Have you ever seen the show “Modern Love?” It’s on Amazon, and the third episode is about a woman with bipolar disorder. When I watched that vivacious woman turn around and have her crash, I started crying. I know it was about bipolar, but as a person with daily pain, it was a visually impactful moment where I felt “seen,” because it showed so well what I feel happens in my body. Some days all it takes is a turning around, and I crash, and it’s terrifying because I don’t know when or where it will happen, or how long the cycle will last.

Another visual for you- There is a scene in Disney’s Little Mermaid where she’s singing “Part of Your World” and reaching up through a hole in her treasure room toward the light. Life with pain is exactly like that scene if you swapped her facial expressions for pain, fear, frustration, sadness, panic, terror, and had those creepy eels dragging her further down into the dark. We so desperately want to be above the surface “where the people are,” but somedays the best we can do is keep our eyes on the light. Except that the light hurts us precious, and the last thing we want to do is get into the water because we’re already drowning inside ourselves.

I wish people knew that life with chronic pain means sometimes we lie to your faces and tell you we’re fine because we’re oh so tired of being the constant drag on everyone around us and we desperately want you to believe we’re actually fine even when we’re not.

Don’t tell me I’m “so strong,” or comment about it being a “fight.” I am not going to get better. Ever. That doesn’t mean I “lose the fight,” it simply means it is a thing, and I need to spend my energy surviving, not fighting.

“I can’t, I’m out of spell slots.”

It’s NSAIDs and electrolytes before conversation and morning hugs. It is scalding showers in the dark, countertops full of lotions, potions, oils, and infusions, and ice bags in every size and a heating pad in every room.

Know that I have good days and bad days. Sometimes one right after the other for no apparent reason, or sometimes my good day will turn bad without warning. I need patience and grace. I need quiet and space. Check on me, sure, but don’t keep asking me if I am okay when I am clearly not. Bring me water, bring me snacks. Rub my back a little. Hold my hand.

My brain and my body are linked. If I have a high pain day, especially if there are several in a row, I am going to be depressed. I feel useless, like a burden, like a bad parent. Doesn’t help that some of the pain meds mess with brain chemistry anyway, but I can’t just, I dunno, go outside and walk it off like others might be able to.

It means having your meds with you at all times, because the moment you leave them behind is the moment you’re going to need them. It means having little med stashes- partner’s wallet, parent’s house, your car, your bedroom, because sometimes you can’t even make it down the stairs. It means setting your meds to auto fill so you never run out.

It means trying to get healthy and get into fitness, only for your body to rebel and send you into an eight day pain cycle because you had the audacity to do a five minute arms workout video. It means mystery muscle pulls, tendons that remain inflamed for months, and here, just take more painkillers and it will go away eventually.

Learn where the puke bucket is, and where I keep my meds. Learn massage. Learn comfort foods, bland foods, electrolytes.
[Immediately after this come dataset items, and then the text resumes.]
Pathway: Fanconi anemia pathway - Loa loa (eye worm)
KEGG pathway loa03460
Organism: Loa loa (eye worm) (Eukaryotes > Animals > other Ecdysozoa > Nematodes)
Class: Genetic Information Processing > Replication and repair

The Fanconi anemia pathway is required for the efficient repair of damaged DNA, especially interstrand cross-links (ICLs). DNA ICL is directly recognized by FANCM and associated proteins, that recruit the FA core complex. The FA core complex monoubiquitinates FANCD2 and FANCI. The monoubiquitinated FANCD2/FANCI becomes an active form and interacts with a series of DNA repair proteins and facilitates downstream repair pathways. Fanconi anemia is caused by mutations in one of at least 13 FA genes and is characterized by congenital growth abnormalities, bone marrow failure and cancer predisposition.

## Interactions and regulation (reference wiring, genes placed by orthology)
LOAG_16464 [ATR] phosphorylates LOAG_01949 [FANCI].
LOAG_00369 [TELO2] activates LOAG_16464 [ATR].
The complex of LOAG_04924 [STRA13] + LOAG_08559 [HES1] ubiquitinates LOAG_01949 [FANCI].
The complex of LOAG_07525 [RMI1]/LOAG_18708 [RMI1] + LOAG_03396 [TOP3]/LOAG_06591 [TOP3] binds LOAG_09949 [RFA1]/LOAG_08766 [RFA2].
LOAG_17811 [BRIP1] activates the complex of LOAG_07794 [MLH1] + LOAG_18383 [PMS2].
LOAG_17652 [FAN1] activates the complex of LOAG_07794 [MLH1] + LOAG_18383 [PMS2].

## Genes
LOAG_16464: hypothetical protein [K06640; EC 2.7.11.1]
LOAG_04924: hypothetical protein [K15360]
LOAG_00369: hypothetical protein [K11137]
LOAG_08559: helix-loop-helix DNA-binding domain-containing protein [K06054]
LOAG_11473: WD repeat-containing protein 48 [K15361]
LOAG_01949: hypothetical protein [K10895]
LOAG_11057: DNA repair protein RAD51 [K04482]
LOAG_17811: CBR-DOG-1 protein [K15362; EC 5.6.2.3]
LOAG_17652: coiled-coil domain-containing protein MTMR15 [K15363; EC 3.1.21.-, 3.1.4.1]
LOAG_07794: hypothetical protein [K08734]
LOAG_18383: CBR-PMS-2 protein [K10858]
LOAG_02339: ImpB/MucB/SamB family protein [K03515; EC 2.7.7.-]
LOAG_17829: DNA polymerase [K02350; EC 2.7.7.7]
LOAG_06542: hypothetical protein [K03509; EC 2.7.7.7]
LOAG_17401: CBR-POLK-1 protein [K03511; EC 2.7.7.7]
LOAG_07525: hypothetical protein [K10990]
LOAG_18708: hypothetical protein [K10990]
LOAG_03396: DNA topoisomerase III [K03165; EC 5.6.2.1]
LOAG_06591: DNA topoisomerase III beta-1 [K03165; EC 5.6.2.1]
LOAG_09949: replication factor [K07466]
LOAG_08766: hypothetical protein [K10739]
LOAG_03648: ERCC4 domain-containing protein [K08991; EC 3.1.22.-]
LOAG_00528: ERCC4 domain-containing protein [K10848; EC 3.1.-.-]
LOAG_05710: helix-hairpin-helix domain-containing protein family protein [K10849]
LOAG_11802: GIY-YIG catalytic domain-containing protein [K15078; EC 3.6.1.-]
Organism: Actinomadura syzygii. Proteins placed by automatic annotation (unreviewed entries).

Other members. Genes: shc (FXF65_32605, A0A5D0TWU9), shc (FXF65_24750, A0A5D0U304)

Pathway: hopanoid biosynthesis (secondary metabolite biosynthesis) in Actinomadura syzygii.
Rhizobium gallicum M101
=======================

Carbohydrate-active enzymes of this genome, by CAZy family (locus or protein name [GenBank protein]).
Taxonomy ID: 56730
Lineage: cellular organisms; Bacteria; Pseudomonadati; Pseudomonadota; Alphaproteobacteria; Hyphomicrobiales; Rhizobiaceae; Rhizobium/Agrobacterium group; Rhizobium
Glycoside Hydrolases (GH) in 63 proteins; GlycosylTransferases (GT) in 63 proteins; Polysaccharide Lyases (PL) in 4 proteins; Carbohydrate Esterases (CE) in 3 proteins; Carbohydrate-Binding Modules (CBM) in 8 proteins

GH1
  L2W42_19700 [ULJ71976.1]
GH2
  L2W42_05375 [ULJ73065.1]
  L2W42_19405 [ULJ71922.1]
  L2W42_17905 [ULJ71660.1]
  L2W42_23140 [ULJ74302.1]
  L2W42_14640 [ULJ71118.1]
GH3
  L2W42_23980 [ULJ75629.1]
GH4
  L2W42_34535 [ULJ75348.1]
  L2W42_34560 [ULJ75352.1]
GH5
  L2W42_15940 [ULJ74115.1]
GH8
  L2W42_32715 [ULJ75056.1]
GH13
  L2W42_32255 (TreY) [ULJ74980.1]
  L2W42_30150 [ULJ74625.1]
  L2W42_02975 [ULJ72669.1]
GH16
  L2W42_01490 [ULJ72428.1]
  L2W42_02200 [ULJ72547.1]
  L2W42_32420 [ULJ75010.1]
GH18
  L2W42_26985 (fragment) [ULJ76093.1]
  L2W42_26990 (fragment) [ULJ76094.1]
GH19
  L2W42_11225 [ULJ70544.1]
GH23
  L2W42_10850 [ULJ70482.1]
  L2W42_25770 [ULJ75907.1]
  L2W42_04025 [ULJ72850.1]
  L2W42_34490 [ULJ76660.1]
  L2W42_04000 [ULJ72845.1]
  L2W42_25750 [ULJ75903.1]
GH25
  L2W42_29520 [ULJ76510.1]
  L2W42_03980 [ULJ72841.1]
  L2W42_10615 [ULJ70440.1]
  L2W42_32425 [ULJ76640.1]
GH26
  L2W42_26040 [ULJ75957.1]
  L2W42_07975 [ULJ73506.1]
GH28
  L2W42_28320 [ULJ76311.1]
GH29
  L2W42_26940 [ULJ76086.1]
GH31
  L2W42_24510 [ULJ75708.1]
GH32
  L2W42_02745 [ULJ72631.1]
  L2W42_24420 [ULJ76694.1]
GH33
  L2W42_31050 [ULJ74774.1]
GH42
  L2W42_33970 (fragment) [ULJ76658.1]
GH43+CBM91
  L2W42_05395 [ULJ73069.1]
GH51
  L2W42_27290 [ULJ76142.1]
GH63
  L2W42_29800 [ULJ76556.1]
GH91
  L2W42_24415 [ULJ76693.1]
GH102
  L2W42_17155 [ULJ71539.1]
GH103
  L2W42_03975 [ULJ72840.1]
  L2W42_20160 [ULJ72053.1]
  L2W42_16490 [ULJ74119.1]
GH106
  L2W42_24020 [ULJ75637.1]
GH108
  L2W42_06835 (fragment) [ULJ73316.1]
GH127
  L2W42_31420 [ULJ74838.1]
GH144
  L2W42_17970 [ULJ71673.1]
GH154
  L2W42_16745 [ULJ71482.1]
GHnc
  L2W42_00745 [ULJ72307.1]
  L2W42_13610 [ULJ70948.1]
  L2W42_14280 [ULJ71061.1]
GHnc+GH13
  L2W42_34620 [ULJ75357.1]
GT1
  L2W42_34205 [ULJ75294.1]
GT2
  L2W42_33665 [ULJ75206.1]
  L2W42_27840 [ULJ76231.1]
  L2W42_32725 (BcsA) [ULJ75058.1]
  L2W42_01505 [ULJ73973.1]
  L2W42_30555 [ULJ74692.1]
  L2W42_07785 [ULJ73473.1]
  L2W42_17920 [ULJ71663.1]
  L2W42_01480 [ULJ73972.1]
  L2W42_07985 [ULJ73508.1]
  L2W42_23525 (NodC) [ULJ74359.1]
  L2W42_01475 [ULJ72427.1]
  L2W42_31555 [ULJ74863.1]
  L2W42_03745 [ULJ72801.1]
  L2W42_01500 [ULJ72430.1]
  L2W42_01470 [ULJ72426.1]
  L2W42_13885 [ULJ71000.1]
  L2W42_31590 [ULJ74869.1]
  L2W42_11010 [ULJ74065.1]
GT2+GT4
  L2W42_00225 [ULJ72223.1]
GT4
  L2W42_02150 [ULJ72537.1]
  L2W42_10120 [ULJ73868.1]
  L2W42_27050 [ULJ76106.1]
  L2W42_33055 [ULJ75103.1]
  L2W42_00165 [ULJ72213.1]
  L2W42_34135 [ULJ75284.1]
  L2W42_17925 [ULJ71664.1]
  L2W42_28615 [ULJ76357.1]
  L2W42_02365 (fragment) [ULJ72569.1]
  L2W42_03505 [ULJ74001.1]
  L2W42_02360 (GlF) (fragment) [ULJ73988.1]
  L2W42_02165 [ULJ72540.1]
  L2W42_21100 [ULJ74384.1]
  L2W42_02370 (fragment) [ULJ72570.1]
  L2W42_00180 [ULJ72216.1]
  L2W42_34200 [ULJ75293.1]
  L2W42_33030 [ULJ75098.1]
  L2W42_21105 [ULJ74385.1]
  L2W42_27015 [ULJ76099.1]
  L2W42_02935 [ULJ72664.1]
GT5
  L2W42_19975 (GlgA) [ULJ72024.1]
GT8
  L2W42_20600 [ULJ74160.1]
  L2W42_31550 (fragment) [ULJ74862.1]
GT19
  L2W42_07480 (LpxB) [ULJ73426.1]
GT20
  L2W42_15395 (OtsA) [ULJ71254.1]
GT25
  L2W42_00525 [ULJ73955.1]
GT26
  L2W42_27020 [ULJ76100.1]
  L2W42_13525 [ULJ70932.1]
GT28
  L2W42_04085 (MurG) [ULJ72861.1]
GT35
  L2W42_19990 [ULJ72027.1]
GT51
  L2W42_32260 (PbpC) [ULJ74981.1]
  L2W42_16325 [ULJ71410.1]
  L2W42_11240 [ULJ70545.1]
  L2W42_17730 (MtgA) [ULJ74134.1]
GT73
  L2W42_01280 [ULJ72393.1]
GT83
  L2W42_11015 [ULJ70510.1]
GT84+GH189+GH94
  L2W42_17645 [ULJ71612.1]
GT102
  L2W42_07820 [ULJ73480.1]
GT119
  L2W42_04080 (FtsW) [ULJ72860.1]
GTnc
  L2W42_02160 [ULJ72539.1]
  L2W42_12695 [ULJ70800.1]
  L2W42_01230 [ULJ72386.1]
PL1
  L2W42_33010 [ULJ75095.1]
PL5
  L2W42_27895 [ULJ76241.1]
  L2W42_27830 (fragment) [ULJ76229.1]
PL7
  L2W42_27820 [ULJ76227.1]
CE4
  L2W42_23530 (NodB) [ULJ74360.1]
CE9
  L2W42_17860 (NagA) [ULJ74135.1]
CE11
  L2W42_04130 (LpxC) [ULJ72870.1]
CBM48+GH13
  L2W42_33785 (TreZ) (fragment) [ULJ75226.1]
  L2W42_33930 (GlgX) [ULJ75250.1]
  L2W42_19985 (GlgB) [ULJ72026.1]
  L2W42_19965 (GlgX) [ULJ72023.1]
CBM50
  L2W42_10665 [ULJ70450.1]
  L2W42_20195 [ULJ72059.1]
CBM50+CBM50
  L2W42_08075 [ULJ73525.1]
isopentadecanoyl-glycerol-3-phosphate O-acyltransferase | Glycerol-3-phosphate + fa3coa => CoA + 1-isopentadecanoyl-sn-glycerol 3-phosphate | cytosol | 2.3.1.15 | - | -
isopentadecanoyl-1-acylglycerol-3-phosphate O-acyltransferase | fa3coa + 1-isopentadecanoyl-sn-glycerol 3-phosphate => CoA + 1,2-diisopentadecanoyl-sn-glycerol 3-phosphate | cytosol | 2.3.1.51 | - | -
isopentadecanoyl-phosphatidate cytidylyltransferase | CTP + 1,2-diisopentadecanoyl-sn-glycerol 3-phosphate <=> PPi + CDP-1,2-diisopentadecanoylglycerol | cytosol | 2.7.7.41 | - | -
isopentadecanoyl-CDPdiacylglycerol-serine O-phosphatidyltransferase | L-Serine + CDP-1,2-diisopentadecanoylglycerol => CMP + H+ + Diisopentadecanoylphosphatidylserine | cytosol | 2.7.8.8 | - | -
fatty-acid--CoA ligase (Iso-C15:0) | ATP + CoA + H+ + fa3 => PPi + AMP + Iso-C15:0 CoA | cytosol | 6.2.1.3 | - | -
KAS4 | 10 NADPH + 14 H+ + 5 Malonyl-CoA + 2-Methylbutyryl-CoA => 4 H2O + 10 NADP + 6 CoA + 5 CO2 + fa4 | cytosol | 2.3.1.41 | - | -
FACOAL150(anteiso) | ATP + CoA + H+ + fa4 => PPi + AMP + fa4coa | cytosol | 6.2.1.3 | - | -
anteisopentadecanoyl-glycerol-3-phosphate O-acyltransferase | Glycerol-3-phosphate + fa4coa => CoA + 1-anteisopentadecanoyl-sn-glycerol 3-phosphate | cytosol | 2.3.1.15 | - | -
anteisopentadecanoyl-1-acylglycerol-3-phosphate O-acyltransferase | fa4coa + 1-anteisopentadecanoyl-sn-glycerol 3-phosphate => CoA + 1,2-dianteisopentadecanoyl-sn-glycerol 3-phosphate | cytosol | 2.3.1.51 | - | -
anteisopentadecanoyl-phosphatidate cytidylyltransferase | CTP + 1,2-dianteisopentadecanoyl-sn-glycerol 3-phosphate <=> PPi + CDP-1,2-dianteisopentadecanoylglycerol | cytosol | 2.7.7.41 | - | -
anteisopentadecanoyl-CDPdiacylglycerol-serine O-phosphatidyltransferase | L-Serine + CDP-1,2-dianteisopentadecanoylglycerol => CMP + H+ + Dianteisopentadecanoylphosphatidylserine | cytosol | 2.7.8.8 | - | -
fatty-acid--CoA ligase (anteiso-C15:0) | ATP + CoA + H+ + fa4 => PPi + AMP + Anteiso-C15:0 CoA | cytosol | 6.2.1.3 | - | -
KAS6 | 12 NADPH + 17 H+ + 6 Malonyl-CoA + Isobutyryl-CoA => 5 H2O + 12 NADP + 7 CoA + 6 CO2 + fa6 | cytosol | 2.3.1.41 | - | -
FACOAL160(ISO) | ATP + CoA + H+ + fa6 => PPi + AMP + fa6coa | cytosol | 6.2.1.3 | - | -
isohexadecanoyl-glycerol-3-phosphate O-acyltransferase | Glycerol-3-phosphate + fa6coa => CoA + 1-isohexadecanoyl-sn-glycerol 3-phosphate | cytosol | 2.3.1.15 | - | -
isohexadecanoyl-1-acylglycerol-3-phosphate O-acyltransferase | fa6coa + 1-isohexadecanoyl-sn-glycerol 3-phosphate => CoA + 1,2-diisohexadecanoyl-sn-glycerol 3-phosphate | cytosol | 2.3.1.51 | - | -
isohexadecanoyl-phosphatidate cytidylyltransferase | CTP + 1,2-diisohexadecanoyl-sn-glycerol 3-phosphate <=> PPi + CDP-1,2-diisohexadecanoylglycerol | cytosol | 2.7.7.41 | - | -
isohexadecanoyl-CDPdiacylglycerol-serine O-phosphatidyltransferase | L-Serine + CDP-1,2-diisohexadecanoylglycerol => CMP + H+ + Diisohexadecanoylphosphatidylserine | cytosol | 2.7.8.8 | - | -
fatty-acid--CoA ligase (Iso-C16:0) | ATP + CoA + H+ + fa6 => PPi + AMP + Iso-C16:0 CoA | cytosol | 6.2.1.3 | - | -
b-ketoacyl synthetase (Anteiso-C17:1) | 11 NADPH + 16 H+ + 6 Malonyl-CoA + 2-Methylbutyryl-CoA <=> 5 H2O + 11 NADP + 7 CoA + 6 CO2 + Fatty acid (Anteiso-C17:1) | cytosol | 2.3.1.41 | - | -
fatty-acid--CoA ligase (anteiso-C17:1) | ATP + CoA + Fatty acid (Anteiso-C17:1) => PPi + AMP + Anteiso-C17:1 CoA | cytosol | 6.2.1.3 | - | -
b-ketoacyl synthetase (n-C18:0) | 16 NADPH + Acetyl-CoA + 23 H+ + 8 Malonyl-CoA => 7 H2O + 16 NADP + 9 CoA + 8 CO2 + ocdca | cytosol | 2.3.1.41 | - | -
fatty-acid-CoA ligase (octadecanoate transport via vectoral Co-A coupling) | ATP + CoA + H+ + ocdca => PPi + AMP + strcoa | cytosol | 6.2.1.3 | - | -
stearoyl-1-acylglycerol-3-phosphate O-acyltransferase | strcoa + 1-octadecanoyl-sn-glycerol 3-phosphate => CoA + 1,2-dioctadecanoyl-sn-glycerol 3-phosphate | cytosol | 2.3.1.51 | - | -
CDP-diacylglycerol synthetase (n-C18:0) | CTP + 1,2-dioctadecanoyl-sn-glycerol 3-phosphate <=> PPi + CDP-1,2-dioctadecanoylglycerol | cytosol | 2.7.7.41 | - | -
Phosphatidylserine syntase (n-C18:0) | L-Serine + CDP-1,2-dioctadecanoylglycerol => CMP + H+ + phosphatidylserine dioctadecanoyl | cytosol | 2.7.8.8 | - | -
Phosphatidylserine decarboxylase (n-C18:0) | 2 H+ + phosphatidylserine dioctadecanoyl <=> CO2 + phosphatidylethanolamine dioctadecanoyl | cytosol | 4.1.1.65 | - | -
b-ketoacyl synthetase (n-C18:1) | 15 NADPH + Acetyl-CoA + 22 H+ + 8 Malonyl-CoA => 7 H2O + 15 NADP + 9 CoA + 8 CO2 + octadecenoate | cytosol | 2.3.1.41 | - | -
fatty-acid-CoA ligase (octadecenoate transport via vectoral Co-A coupling) | ATP + CoA + H+ + octadecenoate => PPi + AMP + Octadecenoyl-CoA | cytosol | 6.2.1.3 | - | -
b-ketoacyl synthetase (Iso-C16:1) | 11 NADPH + 16 H+ + 6 Malonyl-CoA + Isobutyryl-CoA <=> 5 H2O + 11 NADP + 7 CoA + 6 CO2 + Fatty acid (Iso-C16:1) | cytosol | 2.3.1.41 | - | -
fatty-acid--CoA ligase (Iso-C16:1) | ATP + CoA + Fatty acid (Iso-C16:1) => PPi + AMP + Iso-C16:1 CoA | cytosol | 6.2.1.3 | - | -
b-ketoacyl synthetase (n-C16:1) | 13 NADPH + Acetyl-CoA + 19 H+ + 7 Malonyl-CoA => 6 H2O + 13 NADP + 8 CoA + 7 CO2 + hexadecenoate | cytosol | 2.3.1.41 | - | -
fatty-acid-CoA ligase (hexadecenoate transport via vectoral Co-A coupling) | ATP + CoA + H+ + hexadecenoate => PPi + AMP + Hexadecenoyl-CoA | cytosol | 6.2.1.3 | - | -
b-ketoacyl synthetase (Iso-C17:1) | 11 NADPH + 16 H+ + 6 Malonyl-CoA + Isovaleryl-CoA <=> 5 H2O + 11 NADP + 7 CoA + 6 CO2 + Fatty acid (Iso-C17:1) | cytosol | 2.3.1.41 | - | -
fatty-acid--CoA ligase (Iso-C17:1) | ATP + CoA + Fatty acid (Iso-C17:1) => PPi + AMP + Iso-C17:1 CoA | cytosol | 6.2.1.3 | - | -
biotin-carboxyl-carrier-protein:carbon-dioxide ligase (ADP-forming) | ATP + H2CO3 + Holo-[carboxylase] <=> ADP + Phosphate + H+ + Carboxybiotin-carboxyl-carrier protein | cytosol | 6.3.4.14 | - | -
Acetyl-CoA:heparan-alpha-D-glucosaminide N-acetyltransferase | Acetyl-CoA + Heparan sulfate alpha-D-glucosaminide <=> CoA + Heparan sulfate N-acetyl-alpha-D-glucosaminide | cytosol | 2.3.1.78 | - | -
Ferredoxin:NADP+ oxidoreductase | NADP + H+ + Reducedferredoxin <=> NADPH + Oxidizedferredoxin | cytosol | 1.18.1.2 | - | -
Reduced ferredoxin:H+ oxidoreductase | 2 Oxidizedferredoxin + H2 => 2 H+ + 2 Reducedferredoxin | cytosol | 1.12.7.2 | - | -
2-oxoglutarate synthase (rev) | CO2 + H+ + Succinyl-CoA + Reducedferredoxin <=> CoA + 2-Oxoglutarate + Oxidizedferredoxin | cytosol | 1.2.7.3 | - | -
4-Hydroxy-L-glutamate:2-oxoglutarate aminotransferase | 2-Oxoglutarate + 4-Hydroxy-L-glutamate <=> L-Glutamate + 4-Hydroxy-2-oxoglutarate | cytosol | 2.6.1.23, 2.6.1.1 | - | -
10-Formyltetrahydrofolate:L-glutamate ligase (ADP-forming) | ATP + L-Glutamate + 10-Formyltetrahydrofolate => ADP + Phosphate + H+ + 10-Formyl-THF-L-glutamate | cytosol | 6.3.2.12, 6.3.2.17 | - | -
10-Formyltetrahydrofolyl L-glutamate:L-glutamate gamma-ligase | ATP + L-Glutamate + 10-Formyl-THF-L-glutamate => ADP + Phosphate + H+ + 10-Formyl-THF-polyglutamate | cytosol | 6.3.2.17 | - | -
Oxalosuccinate:NADP+ oxidoreductase (decarboxylating) | NADPH + CO2 + 2-Oxoglutarate => NADP + 2 H+ + Oxalosuccinate | cytosol | 1.1.1.42 | - | -
rxn11732 | NADH + 2-Oxoglutarate + H+ => NAD + 2-Hydroxyglutarate | cytosol | 1.1.1.95 | - | -
2-oxobutanoate:ferredoxin 2-oxidoreductase (CoA-propionylating) | CoA + 2-Oxobutyrate + Oxidizedferredoxin <=> CO2 + H+ + Propionyl-CoA + Reducedferredoxin | cytosol | 1.2.7.1, 1.2.7.2 | - | -
3-(indol-3-yl)pyruvate:ferredoxin oxidoreductase | CO2 + H+ + S-2-(Indol-3-yl)acetyl-CoA + Reducedferredoxin => CoA + Indolepyruvate + Oxidizedferredoxin | cytosol | 1.2.7.8 | - | -
PDH2 | CoA + Pyruvate + FMN + H+ => CO2 + Acetyl-CoA + FMNH2 | cytosol | 1.2.7.1 | - | -
TMDSf | 5-10-Methylenetetrahydrofolate + dUMP + FMNH2 <=> FMN + Tetrahydrofolate + dTMP | cytosol | 2.1.1.45 | - | -
5,6,7,8-Tetrahydrofolate:NAD+ oxidoreductase | NAD + Tetrahydrofolate => NADH + 3 H+ + Folate | cytosol | 1.5.1.3 | - | -
5,6,7,8-Tetrahydrofolate:NADP+ oxidoreductase | NADP + Tetrahydrofolate => NADPH + 3 H+ + Folate | cytosol | 1.5.1.3 | - | -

Learn that sometimes brushing my hair is a little thing you can do for me that can feel too huge to do on my own. It will probably make me cry, because it’s embarrassing to accept, but thank you, I love you.

It means self advocacy, late night research, comparing family notes, second opinions, explanations you don’t want to give, and despite your symptoms, it means sometimes not getting the help or diagnosis you need because “you don’t look sick.” “Your test results are within normal range.” “It just happens sometimes.” “You’re getting older.” “We want you to try this first,” even though you’ve tried x number of other things “first.” “Let’s wait and see.” “Have you even tried losing weight?”

MY normal is not YOUR normal, I feel crazy enough as is, please stop dismissing me. I do not want this attention, and I wouldn’t wish it on anyone.

It means sometimes meals are thaw and eat, or Uber’d in, no matter what the week’s menu claims or what I committed to earlier in the day. It means sometimes the kids are late to school because my pain meds haven’t kicked in yet, and I am unsafe to drive until they do. Sometimes it means I have to sit out of the “fun stuff,” even though it breaks my heart to do so. It means having a partner you just got serious with drive you to work and back every day for three weeks because you’re unable to do it for yourself.

It means being humble, and asking for help even when it’s embarrassing and for something I “should” be able to handle, but just cannot. It is especially a struggle when you have to ask your kids to take care of you, instead of the other way around.

It means sometimes I spend the day in the darkness of my room, not by choice, but because there is LIGHT, and SOUND and SMELLS and everyone wants to be near me all its all simply TOO MUCH when my body is fired up on its own.

It means sometimes my family walk on eggshells around me. They never know what kind of parent I will be that day- quiet? angry? sad? short tempered? It is even more upsetting because I don’t know either, even from one moment to the next, and I live in this body!

If you showed up on my doorstep, and no one else was home, well, I probably wouldn’t answer the door if I didn’t know you were coming. Sorry. I am laying down or distracting myself with mindless entertainment with no plot lines to follow because there is no brain power to do so. My eyes hurt too much to read, my ears ring too much to sleep and so I sit there, coiled somewhere inside myself wishing I could feel nothing instead of everything.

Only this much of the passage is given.